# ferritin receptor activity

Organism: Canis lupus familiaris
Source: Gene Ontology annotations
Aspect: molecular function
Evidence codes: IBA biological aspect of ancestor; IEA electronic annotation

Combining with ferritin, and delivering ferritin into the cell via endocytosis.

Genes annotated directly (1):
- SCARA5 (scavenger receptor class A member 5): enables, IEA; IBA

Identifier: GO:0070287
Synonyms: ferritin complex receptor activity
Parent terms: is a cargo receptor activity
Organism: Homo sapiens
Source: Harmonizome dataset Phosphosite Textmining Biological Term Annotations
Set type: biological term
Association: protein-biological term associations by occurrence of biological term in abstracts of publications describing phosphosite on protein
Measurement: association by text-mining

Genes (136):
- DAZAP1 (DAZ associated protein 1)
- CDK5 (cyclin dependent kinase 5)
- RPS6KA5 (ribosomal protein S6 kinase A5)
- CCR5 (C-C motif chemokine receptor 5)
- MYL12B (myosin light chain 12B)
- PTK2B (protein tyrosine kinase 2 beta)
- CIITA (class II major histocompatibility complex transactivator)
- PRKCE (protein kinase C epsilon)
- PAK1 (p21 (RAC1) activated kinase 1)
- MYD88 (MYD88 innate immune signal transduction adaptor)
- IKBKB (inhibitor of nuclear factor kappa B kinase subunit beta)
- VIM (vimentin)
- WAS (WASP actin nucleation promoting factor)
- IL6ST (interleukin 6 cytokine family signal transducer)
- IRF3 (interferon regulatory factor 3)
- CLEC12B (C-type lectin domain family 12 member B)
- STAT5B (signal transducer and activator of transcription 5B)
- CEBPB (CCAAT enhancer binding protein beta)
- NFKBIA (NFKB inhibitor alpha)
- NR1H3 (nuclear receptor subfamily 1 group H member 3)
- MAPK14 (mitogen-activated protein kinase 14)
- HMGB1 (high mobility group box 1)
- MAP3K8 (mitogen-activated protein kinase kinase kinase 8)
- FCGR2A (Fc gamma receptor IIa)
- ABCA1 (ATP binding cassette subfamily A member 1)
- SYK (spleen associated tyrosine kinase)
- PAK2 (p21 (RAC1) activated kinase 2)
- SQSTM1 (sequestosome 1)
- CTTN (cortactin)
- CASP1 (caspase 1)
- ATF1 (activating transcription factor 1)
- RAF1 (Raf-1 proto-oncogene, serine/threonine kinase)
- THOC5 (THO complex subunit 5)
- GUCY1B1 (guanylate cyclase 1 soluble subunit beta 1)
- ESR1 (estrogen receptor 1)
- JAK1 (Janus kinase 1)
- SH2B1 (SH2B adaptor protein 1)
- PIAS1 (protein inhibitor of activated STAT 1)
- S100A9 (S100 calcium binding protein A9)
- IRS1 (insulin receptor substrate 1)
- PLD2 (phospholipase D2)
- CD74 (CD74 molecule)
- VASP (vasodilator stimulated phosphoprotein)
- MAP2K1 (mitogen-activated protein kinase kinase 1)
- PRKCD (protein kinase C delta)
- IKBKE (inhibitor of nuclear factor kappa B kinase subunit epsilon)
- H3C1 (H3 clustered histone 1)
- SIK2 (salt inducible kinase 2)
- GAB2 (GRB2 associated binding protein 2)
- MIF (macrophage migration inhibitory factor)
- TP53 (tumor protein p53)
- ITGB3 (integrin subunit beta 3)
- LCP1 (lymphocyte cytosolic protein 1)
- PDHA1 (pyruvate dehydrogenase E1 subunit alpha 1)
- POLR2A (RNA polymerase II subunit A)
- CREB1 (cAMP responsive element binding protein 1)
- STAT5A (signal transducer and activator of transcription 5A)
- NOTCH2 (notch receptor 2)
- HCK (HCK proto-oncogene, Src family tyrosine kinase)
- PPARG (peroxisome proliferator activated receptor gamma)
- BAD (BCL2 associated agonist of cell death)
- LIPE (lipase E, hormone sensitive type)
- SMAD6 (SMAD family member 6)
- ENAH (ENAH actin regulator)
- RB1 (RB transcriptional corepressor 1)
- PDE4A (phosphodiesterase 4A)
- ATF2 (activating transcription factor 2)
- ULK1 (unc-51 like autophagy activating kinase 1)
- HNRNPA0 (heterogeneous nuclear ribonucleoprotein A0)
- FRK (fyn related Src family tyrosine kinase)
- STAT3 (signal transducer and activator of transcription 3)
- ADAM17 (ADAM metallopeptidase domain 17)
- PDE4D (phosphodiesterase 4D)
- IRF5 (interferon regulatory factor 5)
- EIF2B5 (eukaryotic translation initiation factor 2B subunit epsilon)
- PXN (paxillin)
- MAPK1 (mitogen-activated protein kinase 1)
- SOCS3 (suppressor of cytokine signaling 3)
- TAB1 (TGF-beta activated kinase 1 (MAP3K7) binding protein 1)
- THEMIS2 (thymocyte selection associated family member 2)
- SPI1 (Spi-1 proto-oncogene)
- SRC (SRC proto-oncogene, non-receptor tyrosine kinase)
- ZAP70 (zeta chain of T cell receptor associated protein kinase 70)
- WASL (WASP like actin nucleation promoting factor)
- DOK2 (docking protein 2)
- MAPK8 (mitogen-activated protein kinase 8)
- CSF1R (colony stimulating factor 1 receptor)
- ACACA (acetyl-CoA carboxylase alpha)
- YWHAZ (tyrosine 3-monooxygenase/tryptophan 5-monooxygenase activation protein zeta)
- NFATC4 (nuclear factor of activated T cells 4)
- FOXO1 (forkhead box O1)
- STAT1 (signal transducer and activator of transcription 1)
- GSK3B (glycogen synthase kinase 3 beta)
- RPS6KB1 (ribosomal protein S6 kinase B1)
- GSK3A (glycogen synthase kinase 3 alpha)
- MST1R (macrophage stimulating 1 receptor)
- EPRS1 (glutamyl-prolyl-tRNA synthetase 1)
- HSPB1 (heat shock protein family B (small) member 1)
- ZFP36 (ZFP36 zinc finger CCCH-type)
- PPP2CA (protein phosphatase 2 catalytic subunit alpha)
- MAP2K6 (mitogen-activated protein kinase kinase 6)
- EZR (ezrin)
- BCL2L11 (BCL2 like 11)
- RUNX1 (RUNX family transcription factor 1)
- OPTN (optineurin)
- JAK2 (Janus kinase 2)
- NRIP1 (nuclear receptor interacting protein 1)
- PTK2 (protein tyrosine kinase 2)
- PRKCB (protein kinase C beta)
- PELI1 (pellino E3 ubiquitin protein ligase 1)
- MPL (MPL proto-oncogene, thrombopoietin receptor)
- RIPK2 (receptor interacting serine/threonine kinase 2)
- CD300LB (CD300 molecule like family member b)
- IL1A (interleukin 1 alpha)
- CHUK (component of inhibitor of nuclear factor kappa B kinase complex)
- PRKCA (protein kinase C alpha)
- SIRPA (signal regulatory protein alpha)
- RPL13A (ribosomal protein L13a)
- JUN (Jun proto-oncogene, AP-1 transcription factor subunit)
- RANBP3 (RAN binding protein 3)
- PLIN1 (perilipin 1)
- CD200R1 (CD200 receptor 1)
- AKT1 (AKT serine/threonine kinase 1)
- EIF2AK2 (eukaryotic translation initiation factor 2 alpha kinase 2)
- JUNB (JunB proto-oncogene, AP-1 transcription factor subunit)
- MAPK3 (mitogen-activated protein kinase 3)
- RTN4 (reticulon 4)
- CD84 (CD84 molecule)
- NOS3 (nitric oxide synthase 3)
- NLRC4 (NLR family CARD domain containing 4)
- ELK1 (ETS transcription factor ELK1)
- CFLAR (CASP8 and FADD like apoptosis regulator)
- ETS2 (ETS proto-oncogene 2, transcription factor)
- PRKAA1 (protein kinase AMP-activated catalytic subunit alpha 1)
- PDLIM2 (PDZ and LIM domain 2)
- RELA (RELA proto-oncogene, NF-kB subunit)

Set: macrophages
____________
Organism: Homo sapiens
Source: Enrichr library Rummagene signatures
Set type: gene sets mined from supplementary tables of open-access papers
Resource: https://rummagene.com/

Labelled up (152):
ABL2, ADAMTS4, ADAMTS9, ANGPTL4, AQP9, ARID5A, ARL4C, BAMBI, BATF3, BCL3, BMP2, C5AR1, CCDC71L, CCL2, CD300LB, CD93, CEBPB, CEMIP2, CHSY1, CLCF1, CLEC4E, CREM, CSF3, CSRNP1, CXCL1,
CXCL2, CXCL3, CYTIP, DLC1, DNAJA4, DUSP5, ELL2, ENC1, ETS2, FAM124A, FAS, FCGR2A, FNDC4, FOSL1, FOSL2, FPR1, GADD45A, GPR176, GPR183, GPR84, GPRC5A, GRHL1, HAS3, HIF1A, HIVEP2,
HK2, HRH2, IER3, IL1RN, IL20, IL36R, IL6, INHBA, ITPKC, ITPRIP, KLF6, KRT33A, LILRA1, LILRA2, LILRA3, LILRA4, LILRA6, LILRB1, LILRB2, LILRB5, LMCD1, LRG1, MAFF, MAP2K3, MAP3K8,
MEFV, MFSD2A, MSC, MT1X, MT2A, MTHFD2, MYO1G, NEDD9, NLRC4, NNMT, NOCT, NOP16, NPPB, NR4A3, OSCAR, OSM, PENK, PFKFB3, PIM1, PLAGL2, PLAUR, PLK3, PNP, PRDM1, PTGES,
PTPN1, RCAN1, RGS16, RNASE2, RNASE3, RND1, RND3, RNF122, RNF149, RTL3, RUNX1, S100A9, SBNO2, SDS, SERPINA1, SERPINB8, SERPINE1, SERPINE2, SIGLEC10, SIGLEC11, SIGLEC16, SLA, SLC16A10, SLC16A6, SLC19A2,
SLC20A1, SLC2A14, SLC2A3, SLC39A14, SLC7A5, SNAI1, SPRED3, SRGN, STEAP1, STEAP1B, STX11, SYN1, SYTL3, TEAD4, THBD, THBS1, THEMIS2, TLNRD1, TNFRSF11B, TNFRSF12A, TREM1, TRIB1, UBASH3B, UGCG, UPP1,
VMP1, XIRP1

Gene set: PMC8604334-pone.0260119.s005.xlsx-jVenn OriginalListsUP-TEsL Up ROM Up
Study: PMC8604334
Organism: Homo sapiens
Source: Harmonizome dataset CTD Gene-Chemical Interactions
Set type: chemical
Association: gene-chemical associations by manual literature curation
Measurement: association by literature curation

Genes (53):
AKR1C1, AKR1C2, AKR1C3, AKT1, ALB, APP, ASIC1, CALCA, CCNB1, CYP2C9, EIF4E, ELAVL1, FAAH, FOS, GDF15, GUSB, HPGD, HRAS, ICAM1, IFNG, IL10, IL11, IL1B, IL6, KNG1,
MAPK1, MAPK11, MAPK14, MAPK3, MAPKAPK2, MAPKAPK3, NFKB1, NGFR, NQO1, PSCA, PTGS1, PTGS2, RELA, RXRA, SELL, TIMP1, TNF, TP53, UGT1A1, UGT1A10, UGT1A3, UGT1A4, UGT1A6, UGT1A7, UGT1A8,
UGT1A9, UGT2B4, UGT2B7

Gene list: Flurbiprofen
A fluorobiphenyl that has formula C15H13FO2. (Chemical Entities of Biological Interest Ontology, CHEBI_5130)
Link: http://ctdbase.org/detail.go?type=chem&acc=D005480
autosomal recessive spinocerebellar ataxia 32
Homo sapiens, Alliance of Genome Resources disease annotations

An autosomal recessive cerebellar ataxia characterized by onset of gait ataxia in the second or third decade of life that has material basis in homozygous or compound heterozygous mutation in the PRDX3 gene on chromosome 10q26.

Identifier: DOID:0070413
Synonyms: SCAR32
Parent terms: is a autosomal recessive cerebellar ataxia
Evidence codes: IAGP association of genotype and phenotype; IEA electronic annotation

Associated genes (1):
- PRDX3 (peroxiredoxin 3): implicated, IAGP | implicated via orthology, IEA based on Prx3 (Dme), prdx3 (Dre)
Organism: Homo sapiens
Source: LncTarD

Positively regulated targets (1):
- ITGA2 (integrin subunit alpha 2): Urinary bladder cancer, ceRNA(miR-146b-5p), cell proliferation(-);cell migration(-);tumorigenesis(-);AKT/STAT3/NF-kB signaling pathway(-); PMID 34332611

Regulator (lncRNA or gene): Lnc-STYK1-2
____________
# TASK TO COMPLETE:
Using the entries above, repeat only the lines from the one containing "- NFKBIA (NFKB inhibitor alpha)" through the one containing "- SMAD6 (SMAD family member 6)", end lines included.

# RESPONSE TO THIS EXERCISE:
- NFKBIA (NFKB inhibitor alpha)
- NR1H3 (nuclear receptor subfamily 1 group H member 3)
- MAPK14 (mitogen-activated protein kinase 14)
- HMGB1 (high mobility group box 1)
- MAP3K8 (mitogen-activated protein kinase kinase kinase 8)
- FCGR2A (Fc gamma receptor IIa)
- ABCA1 (ATP binding cassette subfamily A member 1)
- SYK (spleen associated tyrosine kinase)
- PAK2 (p21 (RAC1) activated kinase 2)
- SQSTM1 (sequestosome 1)
- CTTN (cortactin)
- CASP1 (caspase 1)
- ATF1 (activating transcription factor 1)
- RAF1 (Raf-1 proto-oncogene, serine/threonine kinase)
- THOC5 (THO complex subunit 5)
- GUCY1B1 (guanylate cyclase 1 soluble subunit beta 1)
- ESR1 (estrogen receptor 1)
- JAK1 (Janus kinase 1)
- SH2B1 (SH2B adaptor protein 1)
- PIAS1 (protein inhibitor of activated STAT 1)
- S100A9 (S100 calcium binding protein A9)
- IRS1 (insulin receptor substrate 1)
- PLD2 (phospholipase D2)
- CD74 (CD74 molecule)
- VASP (vasodilator stimulated phosphoprotein)
- MAP2K1 (mitogen-activated protein kinase kinase 1)
- PRKCD (protein kinase C delta)
- IKBKE (inhibitor of nuclear factor kappa B kinase subunit epsilon)
- H3C1 (H3 clustered histone 1)
- SIK2 (salt inducible kinase 2)
- GAB2 (GRB2 associated binding protein 2)
- MIF (macrophage migration inhibitory factor)
- TP53 (tumor protein p53)
- ITGB3 (integrin subunit beta 3)
- LCP1 (lymphocyte cytosolic protein 1)
- PDHA1 (pyruvate dehydrogenase E1 subunit alpha 1)
- POLR2A (RNA polymerase II subunit A)
- CREB1 (cAMP responsive element binding protein 1)
- STAT5A (signal transducer and activator of transcription 5A)
- NOTCH2 (notch receptor 2)
- HCK (HCK proto-oncogene, Src family tyrosine kinase)
- PPARG (peroxisome proliferator activated receptor gamma)
- BAD (BCL2 associated agonist of cell death)
- LIPE (lipase E, hormone sensitive type)
- SMAD6 (SMAD family member 6)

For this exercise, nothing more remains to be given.